Provided data START

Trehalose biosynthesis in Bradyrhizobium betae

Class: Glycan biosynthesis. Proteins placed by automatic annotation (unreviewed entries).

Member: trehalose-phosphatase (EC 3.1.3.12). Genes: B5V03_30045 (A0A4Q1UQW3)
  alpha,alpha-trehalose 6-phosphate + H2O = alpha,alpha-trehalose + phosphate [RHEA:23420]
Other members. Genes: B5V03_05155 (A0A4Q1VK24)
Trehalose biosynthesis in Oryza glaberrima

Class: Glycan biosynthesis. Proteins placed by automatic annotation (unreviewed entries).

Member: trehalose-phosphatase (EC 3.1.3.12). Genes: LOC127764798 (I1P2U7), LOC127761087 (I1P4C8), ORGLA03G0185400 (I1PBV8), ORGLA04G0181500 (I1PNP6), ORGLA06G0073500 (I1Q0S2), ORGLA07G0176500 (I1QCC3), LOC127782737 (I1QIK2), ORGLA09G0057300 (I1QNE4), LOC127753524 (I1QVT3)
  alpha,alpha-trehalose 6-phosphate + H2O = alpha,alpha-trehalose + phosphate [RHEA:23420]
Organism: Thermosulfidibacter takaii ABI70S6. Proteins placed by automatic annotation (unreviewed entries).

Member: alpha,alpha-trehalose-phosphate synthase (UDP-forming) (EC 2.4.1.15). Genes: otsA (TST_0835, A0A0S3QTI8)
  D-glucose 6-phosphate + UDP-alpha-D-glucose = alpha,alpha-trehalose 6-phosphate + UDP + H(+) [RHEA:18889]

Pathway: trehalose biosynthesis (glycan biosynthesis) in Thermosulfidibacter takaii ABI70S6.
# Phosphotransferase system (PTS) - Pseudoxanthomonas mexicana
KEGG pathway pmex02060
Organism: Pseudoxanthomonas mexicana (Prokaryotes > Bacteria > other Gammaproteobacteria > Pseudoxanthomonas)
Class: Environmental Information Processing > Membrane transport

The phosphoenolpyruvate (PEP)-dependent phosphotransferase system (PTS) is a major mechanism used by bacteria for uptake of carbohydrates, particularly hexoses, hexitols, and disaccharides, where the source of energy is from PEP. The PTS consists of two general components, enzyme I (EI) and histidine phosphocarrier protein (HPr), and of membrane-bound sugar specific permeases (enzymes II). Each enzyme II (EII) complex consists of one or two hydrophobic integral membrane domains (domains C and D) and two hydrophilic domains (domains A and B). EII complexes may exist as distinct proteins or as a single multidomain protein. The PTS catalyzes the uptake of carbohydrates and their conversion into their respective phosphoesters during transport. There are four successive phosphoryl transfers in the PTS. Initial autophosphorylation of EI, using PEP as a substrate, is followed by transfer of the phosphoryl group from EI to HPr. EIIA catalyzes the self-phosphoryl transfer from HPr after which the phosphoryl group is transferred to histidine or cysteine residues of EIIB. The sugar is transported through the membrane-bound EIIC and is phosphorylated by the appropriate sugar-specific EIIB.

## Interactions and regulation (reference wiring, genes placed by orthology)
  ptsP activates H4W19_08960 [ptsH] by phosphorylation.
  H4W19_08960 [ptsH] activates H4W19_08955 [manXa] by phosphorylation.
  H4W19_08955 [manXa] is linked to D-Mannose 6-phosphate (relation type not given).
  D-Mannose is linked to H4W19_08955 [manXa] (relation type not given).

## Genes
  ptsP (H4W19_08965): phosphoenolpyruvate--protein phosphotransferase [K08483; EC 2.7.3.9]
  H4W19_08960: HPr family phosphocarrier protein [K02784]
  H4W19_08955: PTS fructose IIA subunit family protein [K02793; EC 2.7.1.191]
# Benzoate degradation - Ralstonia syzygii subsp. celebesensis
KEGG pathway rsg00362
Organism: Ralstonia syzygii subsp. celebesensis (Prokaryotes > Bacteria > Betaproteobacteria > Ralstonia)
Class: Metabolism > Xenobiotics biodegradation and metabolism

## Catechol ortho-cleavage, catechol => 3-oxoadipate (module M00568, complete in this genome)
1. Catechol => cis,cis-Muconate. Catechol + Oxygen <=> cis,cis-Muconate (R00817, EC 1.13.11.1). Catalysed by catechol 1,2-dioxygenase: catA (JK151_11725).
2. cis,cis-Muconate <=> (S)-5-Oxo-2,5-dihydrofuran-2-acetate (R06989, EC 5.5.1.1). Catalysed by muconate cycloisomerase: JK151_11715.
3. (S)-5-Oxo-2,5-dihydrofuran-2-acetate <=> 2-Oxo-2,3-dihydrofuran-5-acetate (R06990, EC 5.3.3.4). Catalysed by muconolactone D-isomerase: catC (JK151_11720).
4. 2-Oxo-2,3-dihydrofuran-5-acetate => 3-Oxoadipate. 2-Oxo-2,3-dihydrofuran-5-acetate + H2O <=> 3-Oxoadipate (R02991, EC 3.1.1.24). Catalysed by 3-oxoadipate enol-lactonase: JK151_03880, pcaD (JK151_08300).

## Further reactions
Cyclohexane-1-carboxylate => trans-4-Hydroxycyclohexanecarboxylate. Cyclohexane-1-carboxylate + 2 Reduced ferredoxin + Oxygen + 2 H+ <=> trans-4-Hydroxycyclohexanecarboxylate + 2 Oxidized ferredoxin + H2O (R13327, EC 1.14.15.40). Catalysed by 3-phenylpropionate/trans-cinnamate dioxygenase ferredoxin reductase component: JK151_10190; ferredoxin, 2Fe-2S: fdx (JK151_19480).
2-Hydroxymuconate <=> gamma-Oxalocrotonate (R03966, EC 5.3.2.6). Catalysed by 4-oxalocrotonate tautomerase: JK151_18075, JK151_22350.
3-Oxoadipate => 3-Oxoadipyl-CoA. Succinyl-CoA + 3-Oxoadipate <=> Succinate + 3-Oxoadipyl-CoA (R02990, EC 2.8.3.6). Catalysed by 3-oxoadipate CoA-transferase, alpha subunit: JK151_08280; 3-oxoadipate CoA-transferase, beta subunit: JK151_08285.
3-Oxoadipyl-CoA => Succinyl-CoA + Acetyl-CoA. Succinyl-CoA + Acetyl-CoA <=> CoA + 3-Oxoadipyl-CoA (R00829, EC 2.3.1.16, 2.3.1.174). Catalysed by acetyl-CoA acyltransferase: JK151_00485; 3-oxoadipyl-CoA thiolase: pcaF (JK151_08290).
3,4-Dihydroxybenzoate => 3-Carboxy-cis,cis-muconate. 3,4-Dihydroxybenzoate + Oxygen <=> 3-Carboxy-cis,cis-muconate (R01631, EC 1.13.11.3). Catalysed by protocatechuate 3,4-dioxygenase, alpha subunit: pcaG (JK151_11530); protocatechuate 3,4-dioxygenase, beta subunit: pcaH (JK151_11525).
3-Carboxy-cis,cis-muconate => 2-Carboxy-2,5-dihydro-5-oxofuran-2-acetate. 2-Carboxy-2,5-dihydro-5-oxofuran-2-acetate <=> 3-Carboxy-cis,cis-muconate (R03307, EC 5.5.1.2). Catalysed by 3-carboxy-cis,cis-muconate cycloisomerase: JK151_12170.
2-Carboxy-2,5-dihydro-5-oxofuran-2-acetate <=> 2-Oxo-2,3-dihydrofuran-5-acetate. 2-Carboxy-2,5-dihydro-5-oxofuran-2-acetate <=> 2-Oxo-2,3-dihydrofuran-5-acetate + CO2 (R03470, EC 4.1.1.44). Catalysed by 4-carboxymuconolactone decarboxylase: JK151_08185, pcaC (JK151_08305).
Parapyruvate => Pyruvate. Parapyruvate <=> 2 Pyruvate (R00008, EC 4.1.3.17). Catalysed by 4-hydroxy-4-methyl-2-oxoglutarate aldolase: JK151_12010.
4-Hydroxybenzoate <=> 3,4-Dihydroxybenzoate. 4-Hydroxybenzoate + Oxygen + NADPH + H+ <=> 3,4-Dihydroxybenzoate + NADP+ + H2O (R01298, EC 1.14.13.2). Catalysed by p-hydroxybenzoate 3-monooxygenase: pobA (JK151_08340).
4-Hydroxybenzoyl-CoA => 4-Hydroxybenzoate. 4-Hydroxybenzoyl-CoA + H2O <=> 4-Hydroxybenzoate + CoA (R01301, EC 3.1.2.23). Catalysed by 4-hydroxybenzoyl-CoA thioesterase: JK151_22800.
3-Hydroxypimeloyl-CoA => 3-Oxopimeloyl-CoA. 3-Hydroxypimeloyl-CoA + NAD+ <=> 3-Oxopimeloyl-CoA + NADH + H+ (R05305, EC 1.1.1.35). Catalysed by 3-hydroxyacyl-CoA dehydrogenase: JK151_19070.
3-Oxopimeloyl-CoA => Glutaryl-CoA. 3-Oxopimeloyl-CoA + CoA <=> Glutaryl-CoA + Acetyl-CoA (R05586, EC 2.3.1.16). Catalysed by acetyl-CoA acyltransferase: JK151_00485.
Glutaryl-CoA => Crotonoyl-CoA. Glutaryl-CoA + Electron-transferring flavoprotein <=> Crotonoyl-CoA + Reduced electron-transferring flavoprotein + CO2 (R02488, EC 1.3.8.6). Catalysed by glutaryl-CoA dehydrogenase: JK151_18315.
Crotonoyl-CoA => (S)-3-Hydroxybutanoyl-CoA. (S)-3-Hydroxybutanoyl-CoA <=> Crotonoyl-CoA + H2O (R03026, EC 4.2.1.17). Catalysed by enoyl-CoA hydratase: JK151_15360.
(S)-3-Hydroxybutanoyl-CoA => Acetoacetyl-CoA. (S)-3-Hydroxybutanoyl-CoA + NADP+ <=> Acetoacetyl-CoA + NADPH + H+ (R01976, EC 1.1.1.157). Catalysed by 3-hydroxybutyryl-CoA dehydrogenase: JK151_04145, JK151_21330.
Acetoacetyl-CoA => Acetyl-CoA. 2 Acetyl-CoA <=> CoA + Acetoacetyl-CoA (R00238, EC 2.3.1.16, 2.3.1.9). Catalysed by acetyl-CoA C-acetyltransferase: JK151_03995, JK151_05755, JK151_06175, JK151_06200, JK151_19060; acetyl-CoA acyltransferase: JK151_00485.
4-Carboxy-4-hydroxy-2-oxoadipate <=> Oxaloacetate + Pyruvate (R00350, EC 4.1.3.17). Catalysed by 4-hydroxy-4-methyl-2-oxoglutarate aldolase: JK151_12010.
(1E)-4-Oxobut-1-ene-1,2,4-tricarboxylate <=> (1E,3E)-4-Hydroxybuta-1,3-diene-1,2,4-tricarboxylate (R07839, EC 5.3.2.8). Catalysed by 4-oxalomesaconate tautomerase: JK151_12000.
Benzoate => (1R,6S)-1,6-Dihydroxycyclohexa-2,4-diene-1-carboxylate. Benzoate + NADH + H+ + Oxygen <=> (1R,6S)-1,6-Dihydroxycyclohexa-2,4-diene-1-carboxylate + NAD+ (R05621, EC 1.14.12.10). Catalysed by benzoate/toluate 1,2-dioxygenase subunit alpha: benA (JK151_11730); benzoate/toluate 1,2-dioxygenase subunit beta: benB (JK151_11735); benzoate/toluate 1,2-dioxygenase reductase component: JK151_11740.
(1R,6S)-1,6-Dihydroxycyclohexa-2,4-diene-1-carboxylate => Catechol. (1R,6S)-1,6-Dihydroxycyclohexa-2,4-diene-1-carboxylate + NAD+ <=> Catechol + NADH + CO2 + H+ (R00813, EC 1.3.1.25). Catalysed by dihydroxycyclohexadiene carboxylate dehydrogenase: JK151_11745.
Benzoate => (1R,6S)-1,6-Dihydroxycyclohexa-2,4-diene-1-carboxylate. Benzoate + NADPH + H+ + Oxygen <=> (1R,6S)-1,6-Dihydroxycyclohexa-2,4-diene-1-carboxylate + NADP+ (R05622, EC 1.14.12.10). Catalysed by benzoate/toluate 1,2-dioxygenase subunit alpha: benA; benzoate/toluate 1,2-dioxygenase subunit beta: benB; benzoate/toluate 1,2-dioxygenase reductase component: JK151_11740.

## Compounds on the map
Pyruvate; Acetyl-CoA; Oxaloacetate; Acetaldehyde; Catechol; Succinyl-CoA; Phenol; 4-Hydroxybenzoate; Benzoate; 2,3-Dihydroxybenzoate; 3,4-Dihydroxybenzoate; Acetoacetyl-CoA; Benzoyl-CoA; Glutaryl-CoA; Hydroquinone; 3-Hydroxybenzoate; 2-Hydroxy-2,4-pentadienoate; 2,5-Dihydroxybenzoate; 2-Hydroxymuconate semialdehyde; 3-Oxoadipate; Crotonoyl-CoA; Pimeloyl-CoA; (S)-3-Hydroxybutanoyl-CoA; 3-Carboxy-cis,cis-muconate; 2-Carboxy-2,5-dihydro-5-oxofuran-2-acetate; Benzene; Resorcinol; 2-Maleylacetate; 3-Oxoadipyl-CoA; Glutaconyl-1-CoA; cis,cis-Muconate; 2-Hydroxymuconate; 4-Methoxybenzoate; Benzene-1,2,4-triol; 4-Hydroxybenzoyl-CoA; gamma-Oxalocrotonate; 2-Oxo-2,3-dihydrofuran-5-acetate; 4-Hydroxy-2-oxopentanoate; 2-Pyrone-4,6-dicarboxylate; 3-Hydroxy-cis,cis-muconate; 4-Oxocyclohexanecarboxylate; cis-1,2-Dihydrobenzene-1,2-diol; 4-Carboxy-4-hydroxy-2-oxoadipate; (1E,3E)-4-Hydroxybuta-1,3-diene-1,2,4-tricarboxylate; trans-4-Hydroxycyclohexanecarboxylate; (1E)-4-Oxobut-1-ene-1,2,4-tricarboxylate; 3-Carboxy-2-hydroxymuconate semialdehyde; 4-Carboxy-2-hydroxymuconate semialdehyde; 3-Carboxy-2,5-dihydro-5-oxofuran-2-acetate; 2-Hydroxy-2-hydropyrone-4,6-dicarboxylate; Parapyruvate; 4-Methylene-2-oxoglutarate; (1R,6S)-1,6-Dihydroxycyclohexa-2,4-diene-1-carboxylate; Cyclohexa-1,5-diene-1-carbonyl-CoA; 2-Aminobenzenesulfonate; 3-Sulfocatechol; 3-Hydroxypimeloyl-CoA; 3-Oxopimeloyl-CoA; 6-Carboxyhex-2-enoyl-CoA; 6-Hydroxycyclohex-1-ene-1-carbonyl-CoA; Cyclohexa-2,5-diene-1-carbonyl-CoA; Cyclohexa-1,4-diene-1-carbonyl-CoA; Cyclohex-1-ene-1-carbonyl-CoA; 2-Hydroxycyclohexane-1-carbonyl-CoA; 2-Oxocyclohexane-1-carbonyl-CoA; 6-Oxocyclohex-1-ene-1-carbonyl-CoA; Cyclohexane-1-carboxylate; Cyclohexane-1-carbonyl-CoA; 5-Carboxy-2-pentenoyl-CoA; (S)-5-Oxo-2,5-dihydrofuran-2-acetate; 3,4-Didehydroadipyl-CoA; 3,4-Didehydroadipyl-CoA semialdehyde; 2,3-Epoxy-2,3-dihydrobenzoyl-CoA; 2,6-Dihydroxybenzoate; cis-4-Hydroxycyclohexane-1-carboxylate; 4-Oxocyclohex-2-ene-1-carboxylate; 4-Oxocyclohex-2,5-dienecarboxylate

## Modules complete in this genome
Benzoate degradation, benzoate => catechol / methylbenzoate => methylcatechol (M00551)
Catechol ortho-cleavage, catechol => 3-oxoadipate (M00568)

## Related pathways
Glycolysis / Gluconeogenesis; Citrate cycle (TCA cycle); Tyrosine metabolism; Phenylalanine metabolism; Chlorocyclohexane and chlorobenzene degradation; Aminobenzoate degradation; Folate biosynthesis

Provided data END

[Try it]
The lines to return begin at the first line of the records and end at the line holding "Organism: Thermosulfidibacter takaii"; please return them exactly, including both, and nothing beyond.

[Answer to the problem]
Trehalose biosynthesis in Bradyrhizobium betae

Class: Glycan biosynthesis. Proteins placed by automatic annotation (unreviewed entries).

Member: trehalose-phosphatase (EC 3.1.3.12). Genes: B5V03_30045 (A0A4Q1UQW3)
  alpha,alpha-trehalose 6-phosphate + H2O = alpha,alpha-trehalose + phosphate [RHEA:23420]
Other members. Genes: B5V03_05155 (A0A4Q1VK24)
Trehalose biosynthesis in Oryza glaberrima

Class: Glycan biosynthesis. Proteins placed by automatic annotation (unreviewed entries).

Member: trehalose-phosphatase (EC 3.1.3.12). Genes: LOC127764798 (I1P2U7), LOC127761087 (I1P4C8), ORGLA03G0185400 (I1PBV8), ORGLA04G0181500 (I1PNP6), ORGLA06G0073500 (I1Q0S2), ORGLA07G0176500 (I1QCC3), LOC127782737 (I1QIK2), ORGLA09G0057300 (I1QNE4), LOC127753524 (I1QVT3)
  alpha,alpha-trehalose 6-phosphate + H2O = alpha,alpha-trehalose + phosphate [RHEA:23420]
Organism: Thermosulfidibacter takaii ABI70S6. Proteins placed by automatic annotation (unreviewed entries).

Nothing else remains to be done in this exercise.